Source records:
Organism: Homo sapiens
Source: Harmonizome dataset COMPARTMENTS Text-mining Protein Localization Evidence Scores
Set type: cellular component
Association: protein-cellular component associations from automated text-mining of biomedical literature
Measurement: association by text-mining

Genes (67):
- LRRC17 (leucine rich repeat containing 17)
- COL5A1 (collagen type V alpha 1 chain)
- FN1 (fibronectin 1)
- COL5A2 (collagen type V alpha 2 chain)
- DCN (decorin)
- COL5A3 (collagen type V alpha 3 chain)
- NID2 (nidogen 2)
- ASTL (astacin like metalloendopeptidase)
- TNC (tenascin C)
- BGN (biglycan)
- LUM (lumican)
- BHLHE40 (basic helix-loop-helix family member e40)
- TUBA1B (tubulin alpha 1b)
- COL8A1 (collagen type VIII alpha 1 chain)
- MATN2 (matrilin 2)
- CCNG2 (cyclin G2)
- FMOD (fibromodulin)
- POSTN (periostin)
- HAPLN1 (hyaluronan and proteoglycan link protein 1)
- MAFB (MAF bZIP transcription factor B)
- OGN (osteoglycin)
- COL14A1 (collagen type XIV alpha 1 chain)
- ALOX12 (arachidonate 12-lipoxygenase, 12S type)
- MRC2 (mannose receptor C-type 2)
- LOX (lysyl oxidase)
- COL11A1 (collagen type XI alpha 1 chain)
- SLC20A2 (solute carrier family 20 member 2)
- MMP1 (matrix metallopeptidase 1)
- KERA (keratocan)
- SDC3 (syndecan 3)
- ITGB1 (integrin subunit beta 1)
- COL18A1 (collagen type XVIII alpha 1 chain)
- CNTN1 (contactin 1)
- H3C15 (H3 clustered histone 15)
- H3C14 (H3 clustered histone 14)
- H3C13 (H3 clustered histone 13)
- FBLN1 (fibulin 1)
- FBLN2 (fibulin 2)
- PGC (progastricsin)
- PRSS1 (serine protease 1)
- GPC1 (glypican 1)
- PLG (plasminogen)
- NID1 (nidogen 1)
- CHRM2 (cholinergic receptor muscarinic 2)
- COL1A1 (collagen type I alpha 1 chain)
- KRT4 (keratin 4)
- KLKB1 (kallikrein B1)
- SPARC (secreted protein acidic and cysteine rich)
- ENPEP (glutamyl aminopeptidase)
- CD4 (CD4 molecule)
- CD44 (CD44 molecule (IN blood group))
- MMP14 (matrix metallopeptidase 14)
- MMP13 (matrix metallopeptidase 13)
- FBN2 (fibrillin 2)
- DLK1 (delta like non-canonical Notch ligand 1)
- HAND2 (heart and neural crest derivatives expressed 2)
- HLA-C (major histocompatibility complex, class I, C)
- ITGA2 (integrin subunit alpha 2)
- CXCR3 (C-X-C motif chemokine receptor 3)
- MMP9 (matrix metallopeptidase 9)
- PLAU (plasminogen activator, urokinase)
- CD36 (CD36 molecule (CD36 blood group))
- IL17A (interleukin 17A)
- MMP2 (matrix metallopeptidase 2)
- TGFB1 (transforming growth factor beta 1)
- TGM2 (transglutaminase 2)
- CD99 (CD99 molecule (Xg blood group))

Gene set: collagen type v trimer
A collagen heterotrimer containing type V alpha chains; [alpha1(V)]2alpha2(V) and alpha1(V)alpha2(V)alpha3(V) trimers have been observed; type V collagen triple helices associate to form fibrils. (Gene Ontology, GO_0005588)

- _Exercise prompt_
Reproduce verbatim only the lines from the one holding "- HLA-C (major" through the end of the records.

- _Written answer_
- HLA-C (major histocompatibility complex, class I, C)
- ITGA2 (integrin subunit alpha 2)
- CXCR3 (C-X-C motif chemokine receptor 3)
- MMP9 (matrix metallopeptidase 9)
- PLAU (plasminogen activator, urokinase)
- CD36 (CD36 molecule (CD36 blood group))
- IL17A (interleukin 17A)
- MMP2 (matrix metallopeptidase 2)
- TGFB1 (transforming growth factor beta 1)
- TGM2 (transglutaminase 2)
- CD99 (CD99 molecule (Xg blood group))

Gene set: collagen type v trimer
A collagen heterotrimer containing type V alpha chains; [alpha1(V)]2alpha2(V) and alpha1(V)alpha2(V)alpha3(V) trimers have been observed; type V collagen triple helices associate to form fibrils. (Gene Ontology, GO_0005588)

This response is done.